Stepping back and looking at the game as a whole, it's clear that Halo 3 is exactly what Bungie would want it to be - the best game in the Halo series to date. We have criticisms, certainly - the slightly rough edges on some of the later levels being the outstanding complaint - but none major enough to detract from what is the finest game in one of the world's best-loved franchises.
If we are to nitpick, though, we do hit upon a useful caveat for some players. Simply put, Halo 3 is a completely pure first person shooter, with no pretensions to any other gameplay style. There are no puzzles to be solved, no character or weapon upgrades to be considered, and aside from a few notable sections, remarkably few vehicles to be driven around.
Did we mention that the laser is good at blowing things up? Don't sob about the Warthog, worry more about the hole he just drilled in your skull.

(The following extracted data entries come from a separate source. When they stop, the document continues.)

Organism: Polynucleobacter aenigmaticus. Proteins placed by automatic annotation (unreviewed entries).

Member: D-alanine--D-alanine ligase (EC 6.3.2.4). Genes: ddl (CBI30_08275, A0A254Q595)
  2 D-alanine + ATP = D-alanyl-D-alanine + ADP + phosphate + H(+) [RHEA:11224]
Member: UDP-N-acetylmuramate dehydrogenase (EC 1.3.1.98). Genes: murB (CBI30_09420, A0A254PVP1)
  UDP-N-acetyl-alpha-D-muramate + NADP(+) = UDP-N-acetyl-3-O-(1-carboxyvinyl)-alpha-D-glucosamine + NADPH + H(+) [RHEA:12248]
Member: glutamate racemase (EC 5.1.1.3). Genes: murI (CBI30_07610, A0A254PXI7)
  L-glutamate = D-glutamate [RHEA:12813]
Member: UDP-N-acetylmuramoyl-L-alanine--D-glutamate ligase (EC 6.3.2.9). Genes: murD (CBI30_08255, A0A254PWH6)
  UDP-N-acetyl-alpha-D-muramoyl-L-alanine + D-glutamate + ATP = UDP-N-acetyl-alpha-D-muramoyl-L-alanyl-D-glutamate + ADP + phosphate + H(+) [RHEA:16429]
Member: UDP-N-acetylglucosamine 1-carboxyvinyltransferase (EC 2.5.1.7). Genes: murA (CBI30_02430, A0A254Q4V6)
  phosphoenolpyruvate + UDP-N-acetyl-alpha-D-glucosamine = UDP-N-acetyl-3-O-(1-carboxyvinyl)-alpha-D-glucosamine + phosphate [RHEA:18681]
Member: UDP-N-acetylmuramate--L-alanine ligase (EC 6.3.2.8). Genes: murC (CBI30_08270, A0A254PVP6)
  UDP-N-acetyl-alpha-D-muramate + L-alanine + ATP = UDP-N-acetyl-alpha-D-muramoyl-L-alanine + ADP + phosphate + H(+) [RHEA:23372]
Member: UDP-N-acetylmuramoyl-L-alanyl-D-glutamate--2,6-diaminopimelate ligase (EC 6.3.2.13). Genes: murE (CBI30_08240, A0A254PVT3)
  UDP-N-acetyl-alpha-D-muramoyl-L-alanyl-D-glutamate + meso-2,6-diaminopimelate + ATP = UDP-N-acetyl-alpha-D-muramoyl-L-alanyl-gamma-D-glutamyl-meso-2,6-diaminopimelate + ADP + phosphate + H(+) [RHEA:23676]
Member: peptidoglycan glycosyltransferase (EC 2.4.99.28). Genes: ftsW (CBI30_08260, A0A254PVP4), mtgA (CBI30_09085, A0A254PYR9), CBI30_02360 (A0A254Q1D8), mrdB (CBI30_01575, A0A254QAD1)
  [GlcNAc-(1->4)-Mur2Ac(oyl-L-Ala-gamma-D-Glu-L-Lys-D-Ala-D-Ala)](n)-di-trans,octa-cis-undecaprenyl diphosphate + beta-D-GlcNAc-(1->4)-Mur2Ac(oyl-L-Ala-gamma-D-Glu-L-Lys-D-Ala-D-Ala)-di-trans,octa-cis-undecaprenyl diphosphate = [GlcNAc-(1->4)-Mur2Ac(oyl-L-Ala-gamma-D-Glu-L-Lys-D-Ala-D-Ala)](n+1)-di-trans,octa-cis-undecaprenyl diphosphate + di-trans,octa-cis-undecaprenyl diphosphate + H(+) [RHEA:23708]
Member: UDP-N-acetylmuramoyl-tripeptide--D-alanyl-D-alanine ligase (EC 6.3.2.10). Genes: murF (CBI30_08245, A0A254PVT5)
  D-alanyl-D-alanine + UDP-N-acetyl-alpha-D-muramoyl-L-alanyl-gamma-D-glutamyl-meso-2,6-diaminopimelate + ATP = UDP-N-acetyl-alpha-D-muramoyl-L-alanyl-gamma-D-glutamyl-meso-2,6-diaminopimeloyl-D-alanyl-D-alanine + ADP + phosphate + H(+) [RHEA:28374]
Member: phospho-N-acetylmuramoyl-pentapeptide-transferase (EC 2.7.8.13). Genes: mraY (CBI30_08250, A0A254Q6V0)
  UDP-N-acetyl-alpha-D-muramoyl-L-alanyl-gamma-D-glutamyl-meso-2,6-diaminopimeloyl-D-alanyl-D-alanine + di-trans,octa-cis-undecaprenyl phosphate = di-trans,octa-cis-undecaprenyl diphospho-N-acetyl-alpha-D-muramoyl-L-alanyl-D-glutamyl-meso-2,6-diaminopimeloyl-D-alanyl-D-alanine + UMP [RHEA:28386]
Member: undecaprenyldiphospho-muramoylpentapeptide beta-N-acetylglucosaminyltransferase (EC 2.4.1.227). Genes: murG (CBI30_08265, A0A254Q1H6)
  di-trans,octa-cis-undecaprenyl diphospho-N-acetyl-alpha-D-muramoyl-L-alanyl-D-glutamyl-meso-2,6-diaminopimeloyl-D-alanyl-D-alanine + UDP-N-acetyl-alpha-D-glucosamine = di-trans,octa-cis-undecaprenyl diphospho-[N-acetyl-alpha-D-glucosaminyl-(1->4)]-N-acetyl-alpha-D-muramoyl-L-alanyl-D-glutamyl-meso-2,6-diaminopimeloyl-D-alanyl-D-alanine + UDP + H(+) [RHEA:31227]
Other members. Genes: ftsI (CBI30_08235, A0A254PZD0), murJ (CBI30_00340, A0A254Q1T6)

Pathway: peptidoglycan biosynthesis (cell wall biogenesis) in Polynucleobacter aenigmaticus.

You shoot bad guys, and that's it. If that's all you want to do, Halo 3 is perfect, or as near to damned perfect as this kind of game is going to get. For those who preferred the more cerebral moments of the likes of Half-Life 2 or Bioshock, though... Well, caveat emptor.
There is a moment late in the game, when the Master Chief wryly states that his escape plan from a tough spot is to "shoot my way out - just for a change", when the irony may cut a little close to the bone for some players. But just as you wouldn't criticise football for being too focused on kicking a ball, it's not valid to complain that Halo is too focused on shooting aliens. Nonetheless, we're aware that this game might not be everyone's cup of tea, despite the immense hype machine surrounding it.
And yet, hype machine aside, cutting through the crap about console wars and the like, what we find in Halo 3 is quite simply this - the best game yet in one of the best FPS franchises of the era. Better than either of its predecessors, Halo 3 still can't quite escape the category of flawed masterpiece - but this time around, the flaws are so minor that even the most churlish of reviewers would be hard pressed to mark the game down.